Sabine: du bist in dem Metier tätig, daher dein frühzeitiges Geschrei nach Öffnung und schnelles Hereinbringen des Partytourismus. Wo haste dein Laden? Nähe Schinken/Bierstrasse? Darfst noch nicht Öffnen? Dein Sinneswandel ist zu eindeutig! Aber dann kann man das auch offen zugeben, das es so ist. Mittlerweile redest du im "Verschwörungsmodus" Kommst du dir da selbst nicht lächerlich vor? Komme aber bitte nicht noch mit "Bill Gates" um die Ecke.

bluelion / Vor 3 Monaten

@sabine. Solche Feste sind einfach Virenschleudern und sind zu Recht verboten. Egal, ob in Korea (https://www.tagesschau.de/ausland/suedkorea-corona-101.html), Ischgl (https://www.tagesschau.de/ausland/coronavirus-ischgl-studie-101.html), Israel (https://www.tagesschau.de/ausland/corona-israel-101.html), USA (https://www.bz-berlin.de/welt/die-party-jugend-ist-das-corona-problem-der-usa) und Heinsberg oder Tirschenreuth (https://www.tagesschau.de/inland/corona-hotspots-101.html) sind sie der Ausgangspunkt für lokale Infektionswellen. Wenn man dem Tourismus auf Mallorca also eine Chance geben will, dann sollte man daraus lernen. Dümmliche emails, ohne irgendeinen wissenschaftlichen Background, sind kontraproduktiv und der letzte Sargnagel für die mallorquinische Wirtschaft.

Stefan Meier / Vor 3 Monaten

@Sabinchen Nur, weil nicht jede Fahrt über eine rote Ampel zu einem Unfall führt, ist das Verbot über eine rote Ampel zu fahren Unsinn. Man kann sich ja über jedes Gesetz aufregen, aber die Nichtbefolgung hat nun einmal Konsequenzen.

chd / Vor 3 Monaten

...und ich hab mich über die Musik morgends um 8.00 h früh noch gewundert!

Majorcus / Vor 3 Monaten

Derartige Veranstaltungen sind rücksichtsvoll & ungefährlich. Keinesfalls solltem man Teilnehmer 14 Tage unter Quarantäne zu stellen oder einzeln mit Bußgeld zu belegen - dummfigther & Co. dürfen dafür als Impf-Testpersonen mitmachen .... Beispiel: "Ein Mann besucht in Zürich einen Klub und infiziert dort mehrere Menschen mit dem Coronavirus. Protokoll einer Partynacht, die zum Albtraum wurde - Es hätte ein unbeschwerter Abend werden sollen. Stattdessen tritt ein Klubbesucher eine Corona-Infektionswelle los. Wie konnte es so weit kommen? Eine Rekonstruktion." Quelle: www.nzz.ch/zuerich/coronavirus-in-zuerich-wie-es-zum-superspreader-fall-gekommen-ist-ld.1563801

Sabine / Vor 3 Monaten

Wegen der Coronakrise ist es ob der Ansteckungsgefahr streng verboten, große Feste zu veranstalten.....
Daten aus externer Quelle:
Relations of Homo sapiens RNF10 in curated interaction databases, through Pathway Commons

RNF10 interacts with APEX1 (BioGRID) [PMID 28986522]; ARID1B (BioGRID) [PMID 33961781]; BCL7B (BioGRID) [PMID 33961781]; BTG3 (IntAct) [PMID 35914814]; CASP6 (IntAct) [PMID 32814053]; CCDC90B (IntAct/BioGRID/HPRD) [PMID 16169070]; CEP350 (BioGRID) [PMID 33961781]; CEP43 (BioGRID) [PMID 33961781]; CLSTN1 (IntAct) [PMID 32814053]; COL4A5 (IntAct/HPRD) [PMID 16169070]; COQ8A (IntAct) [PMID 32814053]; CTSV (BioGRID) [PMID 33961781]; DCAF5 (BioGRID) [PMID 33961781]; DDOST (BioGRID) [PMID 35271311]; DDX23 (BioGRID) [PMID 33961781]; DDX3Y (BioGRID) [PMID 33961781]; DISC1 (IntAct) [PMID 31413325]; DMWD (IntAct) [PMID 32814053]; DSCR9 (IntAct) [PMID 35914814]; DYSF (IntAct/BioGRID) [PMID 23414517]; EEF1A1 (IntAct/BioGRID/HPRD) [PMID 16169070]; EGLN3 (BioGRID) [PMID 26972000]; ENO1 (BioGRID) [PMID 22658674]; FMR1 (IntAct) [PMID 31413325]; GRB2 (IntAct/BioGRID) [PMID 18230642, 18624398].
RNF10 interacts with HAUS1 (BioGRID) [PMID 33961781]; HAUS2 (BioGRID) [PMID 33961781]; HAUS3 (BioGRID) [PMID 33961781]; HAUS4 (BioGRID) [PMID 33961781]; HAUS5 (BioGRID) [PMID 33961781]; HAUS6 (BioGRID) [PMID 33961781]; HAUS7 (BioGRID) [PMID 33961781]; HAUS8 (BioGRID) [PMID 33961781]; HIP1 (IntAct) [PMID 32814053]; HSP90AA1 (BioGRID) [PMID 22939624]; HSP90AB1 (IntAct) [PMID 22939624]; HSPA8 (BioGRID) [PMID 33961781]; HSPB1 (IntAct) [PMID 32814053]; IFNLR1 (BioGRID) [PMID 36379255]; KDM1A (IntAct/BioGRID) [PMID 23455924]; KIF1B (IntAct) [PMID 32814053]; LAMP2 (IntAct) [PMID 32814053]; LRIF1 (BioGRID/HPRD) [PMID 16169070]; LRP5 (BioGRID) [PMID 33961781]; MDM2 (IntAct/BioGRID) [PMID 22493164]; MEOX2 (BioGRID) [PMID 16335786]; MOV10 (BioGRID) [PMID 22658674]; NCOA4 (BioGRID) [PMID 33961781]; NXF1 (BioGRID) [PMID 22658674]; OST4 (BioGRID) [PMID 35271311].
RNF10 interacts with PCNA (IntAct) [PMID 26030842]; PDLIM7 (BioGRID) [PMID 33961781]; PIN4 (BioGRID) [PMID 35271311]; PPP2R3B (BioGRID) [PMID 33961781]; PRKN (IntAct) [PMID 32814053]; PRNP (BioGRID) [PMID 36543142]; PRPF40A (IntAct) [PMID 32814053]; RAN (IntAct) [PMID 32814053]; RC3H1 (BioGRID) [PMID 30209976]; RIF1 (IntAct) [PMID 16169070]; RNF11 (IntAct) [PMID 32814053]; RPS20 (BioGRID) [PMID 34079125]; RPS24 (BioGRID) [PMID 34079125]; RSPH1 (IntAct) [PMID 35914814]; SERBP1 (BioGRID) [PMID 34079125]; SETDB1 (IntAct/BioGRID/HPRD) [PMID 16169070]; SFN (IntAct) [PMID 36931259]; SHMT2 (BioGRID) [PMID 22658674]; SNCA (IntAct/BioGRID) [PMID 18541383, 32814053]; SPRED1 (IntAct) [PMID 32814053]; STT3B (BioGRID) [PMID 35271311]; TARDBP (IntAct/BioGRID) [PMID 20020773, 32814053]; TBCCD1 (BioGRID) [PMID 33961781]; TERF1 (IntAct/BioGRID) [PMID 21044950]; TLE1 (IntAct/BioGRID/HPRD) [PMID 16169070].
RNF10 interacts with TRIM26 (IntAct/BioGRID) [PMID 22493164, 33961781]; TRIM55 (IntAct/BioGRID) [PMID 31391242]; TRIM63 (BioGRID) [PMID 31391242]; TULP3 (IntAct/BioGRID) [PMID 23414517]; UBC (IntAct) [PMID 26496610]; UBE2D1 (IntAct/BioGRID) [PMID 19549727, 33961781]; UBE2D2 (IntAct/BioGRID) [PMID 19549727, 26186194, 28514442, 29643511, 33961781]; UBE2D3 (IntAct/BioGRID) [PMID 19549727, 33961781]; UBE2D4 (IntAct/BioGRID) [PMID 19549727, 33961781]; UBE2E1 (IntAct/BioGRID) [PMID 19549727]; UBE2E2 (IntAct/BioGRID) [PMID 19549727]; UBE2E3 (IntAct/BioGRID) [PMID 19549727, 28514442, 33961781]; UBE2H (IntAct/BioGRID) [PMID 19549727]; UBE2I (IntAct/BioGRID) [PMID 19549727]; UBE2J2 (BioGRID) [PMID 19549727]; UBE2O (IntAct/BioGRID) [PMID 19549727]; UBE2Q2 (IntAct) [PMID 19549727]; UBE2U (IntAct/BioGRID) [PMID 19549727]; UBE2V1 (IntAct/BioGRID) [PMID 19549727]; UBE2W (IntAct/BioGRID) [PMID 19549727]; UBTD1 (BioGRID) [PMID 24211586]; UTP14A (IntAct/BioGRID/HPRD) [PMID 16169070]; VIRMA (BioGRID) [PMID 29507755]; WFS1 (IntAct) [PMID 32814053]; XPO1 (BioGRID) [PMID 26673895].
RNF10 interacts with YWHAE (IntAct) [PMID 36931259]; YWHAH (IntAct/BioGRID) [PMID 36931259]; ZRANB1 (BioGRID) [PMID 35944360].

Wer von den Teilnehmern wurde in Quarantäne geschickt, wer getestet. Bitte also nicht erzählen, hier ginge es um Ansteckungsgefahr oder "Coronakrise". Denn seuchenhygienische Maßnahmen zur Nachsorge wurden gerade nicht angeordnet. Oder lässt sich das "tödliche Virus" auch von Bußgeldern beeindrucken? So macht sich der Staat die Jugend zum Freund.

Welcher der Teilnehmer der letzten Partys liegt auf der Intensivstation und kämpft um sein Leben? Kein Einziger! Niemand ist auch nur erkrankt. Alles Mumpitz welcher die Authorität des Staates untergräbt.